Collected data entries
══════════

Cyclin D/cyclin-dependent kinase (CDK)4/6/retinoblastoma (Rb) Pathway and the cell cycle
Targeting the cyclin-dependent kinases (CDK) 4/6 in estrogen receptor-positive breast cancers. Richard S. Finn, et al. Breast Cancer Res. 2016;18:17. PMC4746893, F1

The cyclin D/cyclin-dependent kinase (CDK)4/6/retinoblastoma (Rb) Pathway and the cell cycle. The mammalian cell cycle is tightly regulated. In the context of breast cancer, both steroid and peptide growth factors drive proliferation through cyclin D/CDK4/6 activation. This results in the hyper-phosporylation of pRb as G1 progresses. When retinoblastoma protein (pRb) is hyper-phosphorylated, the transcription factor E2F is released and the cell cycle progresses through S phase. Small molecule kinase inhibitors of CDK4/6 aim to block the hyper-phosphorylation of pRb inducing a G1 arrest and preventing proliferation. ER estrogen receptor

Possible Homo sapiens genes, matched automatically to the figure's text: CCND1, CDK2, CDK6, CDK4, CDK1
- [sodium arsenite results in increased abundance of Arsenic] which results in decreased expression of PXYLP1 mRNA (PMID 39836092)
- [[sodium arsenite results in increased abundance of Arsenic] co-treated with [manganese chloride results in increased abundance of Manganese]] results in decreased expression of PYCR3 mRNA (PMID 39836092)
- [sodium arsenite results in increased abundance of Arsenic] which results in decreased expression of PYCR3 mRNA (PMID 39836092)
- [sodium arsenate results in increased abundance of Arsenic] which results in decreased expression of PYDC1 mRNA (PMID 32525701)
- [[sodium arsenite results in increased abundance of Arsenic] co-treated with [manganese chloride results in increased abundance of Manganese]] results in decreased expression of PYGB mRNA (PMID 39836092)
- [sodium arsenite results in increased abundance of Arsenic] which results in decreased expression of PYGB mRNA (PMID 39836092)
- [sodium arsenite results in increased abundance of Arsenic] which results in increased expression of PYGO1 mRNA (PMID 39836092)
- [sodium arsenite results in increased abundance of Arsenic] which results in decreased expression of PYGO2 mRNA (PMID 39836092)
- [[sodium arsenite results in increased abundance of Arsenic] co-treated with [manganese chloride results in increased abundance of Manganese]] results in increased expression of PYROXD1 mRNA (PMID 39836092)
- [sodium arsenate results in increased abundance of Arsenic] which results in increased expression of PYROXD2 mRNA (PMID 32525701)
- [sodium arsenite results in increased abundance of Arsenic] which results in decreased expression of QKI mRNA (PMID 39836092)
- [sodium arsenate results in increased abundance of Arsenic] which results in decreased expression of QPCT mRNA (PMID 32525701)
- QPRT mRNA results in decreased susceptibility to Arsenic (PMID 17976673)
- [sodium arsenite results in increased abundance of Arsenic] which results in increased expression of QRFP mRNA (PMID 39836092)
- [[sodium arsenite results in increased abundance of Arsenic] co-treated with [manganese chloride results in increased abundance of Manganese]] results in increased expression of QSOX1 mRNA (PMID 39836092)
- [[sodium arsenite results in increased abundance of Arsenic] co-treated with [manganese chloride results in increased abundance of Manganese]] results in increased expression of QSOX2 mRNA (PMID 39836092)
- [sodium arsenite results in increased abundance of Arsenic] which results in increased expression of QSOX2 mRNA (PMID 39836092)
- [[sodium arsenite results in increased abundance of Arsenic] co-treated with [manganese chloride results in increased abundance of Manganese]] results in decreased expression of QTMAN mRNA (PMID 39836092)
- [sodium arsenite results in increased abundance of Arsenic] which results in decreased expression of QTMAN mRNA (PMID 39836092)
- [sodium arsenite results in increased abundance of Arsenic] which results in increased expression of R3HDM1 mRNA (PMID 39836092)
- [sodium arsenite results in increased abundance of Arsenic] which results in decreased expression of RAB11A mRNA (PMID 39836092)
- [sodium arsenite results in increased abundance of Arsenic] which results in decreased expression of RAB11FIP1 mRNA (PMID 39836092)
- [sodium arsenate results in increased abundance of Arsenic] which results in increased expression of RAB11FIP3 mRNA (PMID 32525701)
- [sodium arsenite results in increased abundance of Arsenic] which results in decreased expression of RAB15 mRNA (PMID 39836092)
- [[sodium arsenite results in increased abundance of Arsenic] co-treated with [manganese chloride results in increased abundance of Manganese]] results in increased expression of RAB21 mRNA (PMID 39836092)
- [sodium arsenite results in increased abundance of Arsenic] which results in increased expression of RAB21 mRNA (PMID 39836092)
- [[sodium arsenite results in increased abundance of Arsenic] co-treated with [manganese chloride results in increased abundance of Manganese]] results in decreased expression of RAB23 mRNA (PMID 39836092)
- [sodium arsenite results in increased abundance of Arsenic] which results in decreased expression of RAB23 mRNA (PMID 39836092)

══════════

__What you need to do__. Output all of the data exactly.

__Solution for this problem__.
Cyclin D/cyclin-dependent kinase (CDK)4/6/retinoblastoma (Rb) Pathway and the cell cycle
Targeting the cyclin-dependent kinases (CDK) 4/6 in estrogen receptor-positive breast cancers. Richard S. Finn, et al. Breast Cancer Res. 2016;18:17. PMC4746893, F1

The cyclin D/cyclin-dependent kinase (CDK)4/6/retinoblastoma (Rb) Pathway and the cell cycle. The mammalian cell cycle is tightly regulated. In the context of breast cancer, both steroid and peptide growth factors drive proliferation through cyclin D/CDK4/6 activation. This results in the hyper-phosporylation of pRb as G1 progresses. When retinoblastoma protein (pRb) is hyper-phosphorylated, the transcription factor E2F is released and the cell cycle progresses through S phase. Small molecule kinase inhibitors of CDK4/6 aim to block the hyper-phosphorylation of pRb inducing a G1 arrest and preventing proliferation. ER estrogen receptor

Possible Homo sapiens genes, matched automatically to the figure's text: CCND1, CDK2, CDK6, CDK4, CDK1
- [sodium arsenite results in increased abundance of Arsenic] which results in decreased expression of PXYLP1 mRNA (PMID 39836092)
- [[sodium arsenite results in increased abundance of Arsenic] co-treated with [manganese chloride results in increased abundance of Manganese]] results in decreased expression of PYCR3 mRNA (PMID 39836092)
- [sodium arsenite results in increased abundance of Arsenic] which results in decreased expression of PYCR3 mRNA (PMID 39836092)
- [sodium arsenate results in increased abundance of Arsenic] which results in decreased expression of PYDC1 mRNA (PMID 32525701)
- [[sodium arsenite results in increased abundance of Arsenic] co-treated with [manganese chloride results in increased abundance of Manganese]] results in decreased expression of PYGB mRNA (PMID 39836092)
- [sodium arsenite results in increased abundance of Arsenic] which results in decreased expression of PYGB mRNA (PMID 39836092)
- [sodium arsenite results in increased abundance of Arsenic] which results in increased expression of PYGO1 mRNA (PMID 39836092)
- [sodium arsenite results in increased abundance of Arsenic] which results in decreased expression of PYGO2 mRNA (PMID 39836092)
- [[sodium arsenite results in increased abundance of Arsenic] co-treated with [manganese chloride results in increased abundance of Manganese]] results in increased expression of PYROXD1 mRNA (PMID 39836092)
- [sodium arsenate results in increased abundance of Arsenic] which results in increased expression of PYROXD2 mRNA (PMID 32525701)
- [sodium arsenite results in increased abundance of Arsenic] which results in decreased expression of QKI mRNA (PMID 39836092)
- [sodium arsenate results in increased abundance of Arsenic] which results in decreased expression of QPCT mRNA (PMID 32525701)
- QPRT mRNA results in decreased susceptibility to Arsenic (PMID 17976673)
- [sodium arsenite results in increased abundance of Arsenic] which results in increased expression of QRFP mRNA (PMID 39836092)
- [[sodium arsenite results in increased abundance of Arsenic] co-treated with [manganese chloride results in increased abundance of Manganese]] results in increased expression of QSOX1 mRNA (PMID 39836092)
- [[sodium arsenite results in increased abundance of Arsenic] co-treated with [manganese chloride results in increased abundance of Manganese]] results in increased expression of QSOX2 mRNA (PMID 39836092)
- [sodium arsenite results in increased abundance of Arsenic] which results in increased expression of QSOX2 mRNA (PMID 39836092)
- [[sodium arsenite results in increased abundance of Arsenic] co-treated with [manganese chloride results in increased abundance of Manganese]] results in decreased expression of QTMAN mRNA (PMID 39836092)
- [sodium arsenite results in increased abundance of Arsenic] which results in decreased expression of QTMAN mRNA (PMID 39836092)
- [sodium arsenite results in increased abundance of Arsenic] which results in increased expression of R3HDM1 mRNA (PMID 39836092)
- [sodium arsenite results in increased abundance of Arsenic] which results in decreased expression of RAB11A mRNA (PMID 39836092)
- [sodium arsenite results in increased abundance of Arsenic] which results in decreased expression of RAB11FIP1 mRNA (PMID 39836092)
- [sodium arsenate results in increased abundance of Arsenic] which results in increased expression of RAB11FIP3 mRNA (PMID 32525701)
- [sodium arsenite results in increased abundance of Arsenic] which results in decreased expression of RAB15 mRNA (PMID 39836092)
- [[sodium arsenite results in increased abundance of Arsenic] co-treated with [manganese chloride results in increased abundance of Manganese]] results in increased expression of RAB21 mRNA (PMID 39836092)
- [sodium arsenite results in increased abundance of Arsenic] which results in increased expression of RAB21 mRNA (PMID 39836092)
- [[sodium arsenite results in increased abundance of Arsenic] co-treated with [manganese chloride results in increased abundance of Manganese]] results in decreased expression of RAB23 mRNA (PMID 39836092)
- [sodium arsenite results in increased abundance of Arsenic] which results in decreased expression of RAB23 mRNA (PMID 39836092)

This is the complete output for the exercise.